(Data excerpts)
Modafinil-325 mg/kg in Saline-Rat-Liver-0.25d
Rattus norvegicus, Enrichr library DrugMatrix

Set type: genes differentially expressed in rat or human cells and tissues after a compound
Resource: https://ntp.niehs.nih.gov/drugmatrix/

Up-regulated or higher (263):
Psmd3 Mat2b Ran Tacr1 Mgst1 Rps17 Inpp5f Nap1l4 Lamtor1 Nptxr Rexo2 Rps8 Aspg Creg1 Gch1 Pfdn1 Ibsp Tmem14c Acadvl Stbd1 Ubl3 Pabir1 Puf60 Ubl4a Glod5
C10h5orf15 Gars1 Psmd12 Atp5mc3 Pgrmc1 Farsb Psmd5 Hmgcr Slc3a2 Psmd13 Npm1 Cyb5a Tmem147 Sult2a1 Ywhag Slc40a1 Maf1 C1qbp Araf Eif2s1 Ppa1 Kmt2b Phb2 UGT1A6 Rpsa
Dhrs1 Chchd4 Eif5 Rdh16 CES5 Psma1 Pef1 Marchf6 Insig2 Rpl32 ARD1 Rps19 Srxn1 Rpl18 Mrps5 Hspb8 Sars1 Enc1 Abcb11 Ddit4l C17h6orf62-ps1 C7h8orf82 Hspe1 Ephx1 Abcc4
Itpa Nob1 Ftcd Mrps35 Gpat4 Gsr Psmd2 Cpt1a Rtcb Psmb7 Rpl10a Nsun2 Rnf139 Nupr1 Pole4 Cops9 Dazap1 LOC302085 Ncln Mag Akr7a3 Srsf5 Tcp1 Ubqln1 LOC679725
Gclc Capn15 Cyp3a23-3a1 Selenop Akr1c14 Cyp3a18 Vps29 Rad23b Hbs1l Iars1 Anapc2 Rps15 Psma4 Rpl23 Adprs Psmc2 Acaa1b Psmc4 Psmd4 Serp1 Pecr Apoa1 Tsku Psmd6 Usp5
Ssna1 Btf3 Ppan Apoa5 Psmd9 Alb Tnfaip1 Immt Ubr4 Atg101 Smad5 Abcf2 Atad3a Slc48a1 Apoo Psat1 Chst10 Ccdc86 Osgin1 Rps6 Mrpl17 Rpl12 Tmem126a Ccdc47 Mrto4
Cyp2c6 Psmc5 Sdhb Jagn1 Nudt4 Wdr12 Fam98a Cox19 RGD1563521 Gc Mrps18b Txn1 Glyatl2 Gclm Tubb4b Smim14 Kcna2 Ttc1 Slc7a9 Ppp2ca Sert1 Selenbp1 Cavin3 Mbd3 Tmem41a
Gstm1 Gsta3 Uba2 Gadd45a Hmga2 Ctsl Hmox1 Gsta2 Pc Cmbl Gar1 Cnppd1 Mogs Rab5if Srm Nlgn2 Ahcy Pum3 Ldha Acsl4 Nploc4 Sar1b Esd RGD1564906 Brd2 Aox1
Gstp1 Pigr Psmc1 Rbbp7 Slc38a3 Tsen15 Pts Etf1 Timm10 Pnpla2 Tbce Rraga Taldo1 Ptgr1 Eif4a1 Serpina3n Fbl Adora3 Akr1a1 Usp14 Rsl1d1 Eif2s2 Fth1 Rps11 Nqo1
Slc37a4 Ddx1 Emc3 Sec22b Rps3a Gstt3 Mat1a Banf1 Pbld1 Psmb3 Nifk Ipo7 Bzw1 Rack1 Rpl6 Lgals8 Eif3g Msrb1 Psme4 Tat Tmem256 Prph Alas1 Ppcs Tars1
Abcc2 Hacl1 Med1 Hspa8 Ugdh Psma5 Akap4 Popdc2 Bag3 Shmt2 Slc22a1 Prps1

Down-regulated or lower (337):
Aadac, Abat, Abcc6, Acaa2, Acadl, Acadm, Acads, Acly, Acp2, Acsl1, Acss2, Adh1c, Adh4, Adi1, Adtrp, Auh, Aif1, Akr1d1, Alad, Aldh3a2, Amacr, Amfr, Ang, Ankrd13c, Ankrd46,
Apcs, Apoa2, Apoc1, Apoe, Arf5, Arhgef19, Asgr1, Atp5f1a, Atp5mc2, Atp5pb, Atp5po, Avpr1a, Azgp1, Baat, Bckdhb, Bkgd, Bri3, Btbd2, C13h1orf115, C1qb, C1s, C2, C4bpa, C4bpb, C9,
Ca3, Ca5a, Calm2, Camk1, Carhsp1, Cbr4, Ccl6, Ccs, Cd1d1, Cd302, Cd74, Cdc42, Cdc50a, Cdh1, Cdip1, Cdo1, Cebpa, Cela1, Ces1c, Cfi, Churc1, Cib1, Cldn3, Clns1a, Clpx,
Cmc1, Comt, Cope, Copz1, Cp, Cpb2, Cpn1, Cr1l, Crym, Csad, Ctdsp1, Cth, Ctsc, Ctsf, Cxcl12, Cycs, Cyp1a2, Cyp2a2, Cyp2c11, Cyp2c22, Cyp2e1, Cyp2f4, Cyp4f6, Cyp51, Cyp7a1,
Dab2ip, Dcxr, Decr1, Depp1, Dgat2, Dhtkd1, Dio1, Dnase1l3, Dnpep, Dpyd, Dpys, Ebp, Ece1, Echdc2, Echs1, Eci3, Ehhadh, Ei24, Enpep, Erlin1, Etfb, Ethe1, F10, Fabp7, Fads2,
Fasn, Fbp1, Fbxw5, Fcgrt, Fdft1, Fetub, Fh, Fmo1, Fndc3a, Furin, G0s2, G6pc1, Gabarap, Gamt, Gbe1, Gchfr, Gldc, Glul, Gnmt, Grhpr, Grpel1, Gsap, Gucy1b2, Haao, Hacd2,
Hao2, Havcr1, Herpud1, Hmgcs1, Hnrnpm, Hp, Hrg, Hsd17b10, Hsd17b2, Hsd17b6, HSD3B, Hsd3b7, Idi1, Il1rap, Inmt, Isca2, Itih3, Itm2c, Pnp, Kynu, Lamp2, Lcat, Ldhal1, Lhpp, Lias,
Lipc, LOC120101643, Lsr, Ltap1, Macrod1, Maob, Map2k5, Mbl1, Mdh2, Mgat4b, Mgmt, Mpc1, Mpnd, Mpst, Mrfap1, Mrpl15, Msmo1, Mst1, Mtarc2, Mvd, Mvk, Myd88, Myh9, Naxd, Ncl-ps1,
Ndufa3, Ndufb10, Ndufb11, Ndufs7, Ndufv2, Nedd8, Nfe2l2, Nfib, Nherf1, Nipsnap3a, Nit2, Nme2, Nme3, Nnt, Nr1h4, Nrep, Nsdhl, Oaf, Oas1k, Ostf1, Otc, P4hb, Pah, Paxx, Pck1,
Pdcd6ip, Pdia3, Pdia4, Pdia5, Pemt, Plg, Pmvk, Pon1, Pon2, Prdx4, Prelid1, Prkd3, Proc, Psmb9, Psme1, Pttg1ip, Rab11a, Rab38, Rbm25l1, Rbm8a, Rbp1, Retsat, RGD1565157, RGD1565889, Rida,
Rnase4, Rnaset2, Rnd2, Rnls, Rnpep, Rpl10, Rps20, RT1-Da, S100a16, Sc5d, Scarb1, Scp2, Sdc2, Sdf2l1, Sec11a, Sec11c, Selenof, Selenow, Serpina10, Serpina3c, Serpina3m, Serpind1, Serping1, Slc10a1, Slc19a2,
Slc22a7, Slc27a2, Slc2a2, Slco1a1, Slco2b1, Slpi, Smpd1, Snrpel1, Sod1, Sparc, Spcs3, Spp2, Stac3, Stap2, Stard10, Stat2, Stt3b, Sub1, Sult1a1, SULT1C1, Sult1e1, Swi5, Tbca, Tcea3, Tent2,
Tgm2, Thnsl2, Timm23, Tle5, Tm4sf4, Tmbim6, Tmed10, Tmed7, Tmed9, Tmem176a, Tmem205, Tmem218, Tmem223, Tmem50a, Tmem53, Tpt1, Tram1, Tsc22d1, Tsen34, Tspan12, Tst, Txnip, Unc5a, Upb1, Urah,
Urod, Use1, Usp18, Vps25, Vtn, Washc3, Wfdc2, Xirp1, Yipf1, Ypel3, Zfand6, Zfp36l1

## How to complete this task
Only the lines above, from the first through the one holding "Psmd3 Mat2b Ran", are to be output, and they must be copied exactly.

## Solution below
Modafinil-325 mg/kg in Saline-Rat-Liver-0.25d
Rattus norvegicus, Enrichr library DrugMatrix

Set type: genes differentially expressed in rat or human cells and tissues after a compound
Resource: https://ntp.niehs.nih.gov/drugmatrix/

Up-regulated or higher (263):
Psmd3 Mat2b Ran Tacr1 Mgst1 Rps17 Inpp5f Nap1l4 Lamtor1 Nptxr Rexo2 Rps8 Aspg Creg1 Gch1 Pfdn1 Ibsp Tmem14c Acadvl Stbd1 Ubl3 Pabir1 Puf60 Ubl4a Glod5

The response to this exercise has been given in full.